_EXCERPTED DATA:_
[Stein 1996] Stein, B.; Brady, H.; Yang, M.X.; Young, D.B.; Barbosa, M.S. Cloning and characterization of MEK6, a novel member of the mitogen-activated protein kinase kinase cascade (1996), J. Biol. Chem., 271, 11427-11433.
[Kosako 1993] Kosako, H.; Nishida, E.; Gotoh, Y. cDNA cloning of MAP kinase kinase reveals kinase cascade pathways in yeasts to vertebrates (1993), EMBO J., 12, 787-794.
[Wu 1995] Wu, Y.; Han, M.; Guan, K.L. MEK-2, a Caenorhabditis elegans MAP kinase kinase, functions in Ras-mediated vulval induction and other developmental events (1995), Genes Dev., 9, 742-755.
[Glise 1995] Glise, B.; Bourbon, H.; Noselli, S. hemipterous encodes a novel Drosophila MAP kinase kinase, required for epithelial cell sheet movement (1995), Cell, 83, 451-461.
[Blank 1996] Blank, J.L.; Gerwins, P.; Elliott, E.M.; Sather, S.; Johnson, G.L. Molecular cloning of mitogen-activated protein/ERK kinase kinases (MEKK) 2 and 3. Regulation of sequential phosphorylation pathways involving mitogen-activated protein kinase and c-Jun kinase (1996), J. Biol. Chem., 271, 5361-5368.
[Teo 1995] Teo, M.; Manser, E.; Lim, L. Identification and molecular cloning of a p21cdc42/rac1-activated serine/threonine kinase that is rapidly activated by thrombin in platelets (1995), J. Biol. Chem., 270, 26690-26697.
[Ichijo 1997] Ichijo, H.; Nishida, E.; Irie, K.; ten Dijke, P.; Saitoh, M.; Moriguchi, T.; Takagi, M.; Matsumoto, K.; Miyazono, K.; Gotoh, Y. Induction of apoptosis by ASK1, a mammalian MAPKKK that activates SAPK/JNK and p38 signaling pathways (1997), Science, 275, 90-94.
[Wang 1996] Wang, X.S.; Diener, K.; Jannuzzi, D.; Trollinger, D.; Tan, T.H.; Lichenstein, H.; Zukowski, M.; Yao, Z. Molecular cloning and characterization of a novel protein kinase with a catalytic domain homologous to mitogen-activated protein kinase kinase kinase (1996), J. Biol. Chem., 271, 31607-31611.
[Ellinger-Ziegelbauer 1997] Ellinger-Ziegelbauer, H.; Brown, K.; Kelly, K.; Siebenlist, U. Direct activation of the stress-activated protein kinase (SAPK) and extracellular signal-regulated protein kinase (ERK) pathways by an inducible mitogen-activated protein Kinase/ERK kinase kinase 3 (MEKK) derivative (1997), J. Biol. Chem., 272, 2668-2674.
[Nagase 1999] Nagase, T.; Ishikawa, K.; Kikuno, R.; Hirosawa, M.; Nomura, N.; Ohara, O. Prediction of the coding sequences of unidentified human genes. XV. The complete sequences of 100 new cDNA clones from brain which code for large proteins in vitro (1999), DNA Res., 6, 337-345.
[Loewith 2000] Loewith, R.; Hubberstey, A.; Young, D. Skh1, the MEK component of the mkh1 signaling pathway in Schizosaccharomyces pombe (2000), J. Cell Sci., 113, 153-160.
[Sugiura 1999] Sugiura, R.; Toda, T.; Dhut, S.; Shuntoh, H.; Kuno, T. The MAPK kinase Pek1 acts as a phosphorylation-dependent molecular switch (1999), Nature, 399, 479-483.
[Zhu 2000] Zhu, H.; Klemic, J.F.; Chang, S.; Bertone, P.; Casamayor, A.; Klemic, K.G.; Smith, D.; Gerstein, M.; Reed, M.A.; Snyder, M. Analysis of yeast protein kinases using protein chips (2000), Nat. Genet., 26, 283-289.
[Gil 2003] Gil, C.; Chaib-Oukadour, I.; Aguilera, J. C-terminal fragment of tetanus toxin heavy chain activates Akt and MEK/ERK signalling pathways in a Trk receptor-dependent manner in cultured cortical neurons (2003), Biochem. J., 373, 613-620.
[Liang 2006] Liang, K.W.; Ting, C.T.; Yin, S.C.; Chen, Y.T.; Lin, S.J.; Liao, J.K.; Hsu, S.L. Berberine suppresses MEK/ERK-dependent Egr-1 signaling pathway and inhibits vascular smooth muscle cell regrowth after in vitro mechanical injury (2006), Biochem. Pharmacol., 71, 806-817.
[Calipel 2003] Calipel, A.; Lefevre, G.; Pouponnot, C.; Mouriaux, F.; Eychene, A.; Mascarelli, F. Mutation of B-Raf in human choroidal melanoma cells mediates cell proliferation and transformation through the MEK/ERK Pathway (2003), J. Biol. Chem., 278, 42409-42418.
[Wallace 2006] Wallace, E.M.; Lyssikatos, J.; Blake, J.F.; Seo, J.; Yang, H.W.; Yeh, T.C.; Perrier, M.; Jarski, H.; Marsh, V.; Poch, G.; Livingston, M.G.; Otten, J.; Hingorani, G.; Woessner, R.; Lee, P.; Winkler, J.; Koch, K. Potent and selective mitogen-activated protein kinase kinase (MEK) 1,2 inhibitors. 4-(4-Bromo-2-fluorophenylamino)-1-methylpyridin-2(1H)-ones (2006), J. Med. Chem., 49, 441-444.
[Atwal 2003] Atwal, J.K.; Singh, K.K.; Tessier-Lavigne, M.; Miller, F.D.; Kaplan, D.R. Semaphorin 3F antagonizes neurotrophin-induced phosphatidylinositol 3-kinase and mitogen-activated protein kinase kinase signaling: a mechanism for growth cone collapse (2003), J. Neurosci., 23, 7602-7609.
[Kuhn 2005] Kuhn, D.; Wiese, M. LmxPK4, a mitogen-activated protein kinase kinase homologue of Leishmania mexicana with a potential role in parasite differentiation (2005), Mol. Microbiol., 56, 1169-1182.
[Karim 2006] Karim, F.; Hu, H.J.; Adwanikar, H.; Kaplan, D.R.; Gereau, R.W.T. Impaired inflammatory pain and thermal hyperalgesia in mice expressing neuron-specific dominant negative mitogen activated protein kinase kinase (MEK) (2006), Mol. Pain, 2, 2.
MEMP
Organism: Homo sapiens
Source: CellTypist, cell subtype

Members (9):
ANKRD34B, CTAG2, FCRL4, FMO2, GATA1, GATA2, ITGA2B, SOX17, TRBV10-2
A KEGG ortholog group

Reactions catalysed
* Validoxylamine A + UDP-glucose <=> Validamycin A + UDP (R11241)

Pathways
* Acarbose and validamycin biosynthesis (map00525)
* Metabolic pathways (map01100)
* Biosynthesis of secondary metabolites (map01110)

Modules
* Validamycin A biosynthesis, sedoheptulopyranose-7P => validamycin A (M00815)

Functional classification
* Enzymes > 2. Transferases > 2.4  Glycosyltransferases > 2.4.1  Hexosyltransferases > 2.4.1.338  this ortholog

This ortholog is validoxylamine A glucosyltransferase.
KEGG ortholog K20438
Symbol: valG
EC: 2.4.1.338

Cross-references
* COG: COG1216
* CAZy: GT2

References
* Xu H et al. Catalytic analysis of the validamycin glycosyltransferase (ValG) and enzymatic production of 4''-epi-validamycin A. J Nat Prod 71:1233-6 (2008) doi:10.1021/np800185k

_EXERCISE BRIEF:_ Whenever the word "KEGG" turns up in a line of the listing above, copy the line.

_OUTPUT FOR THIS TASK:_
A KEGG ortholog group
KEGG ortholog K20438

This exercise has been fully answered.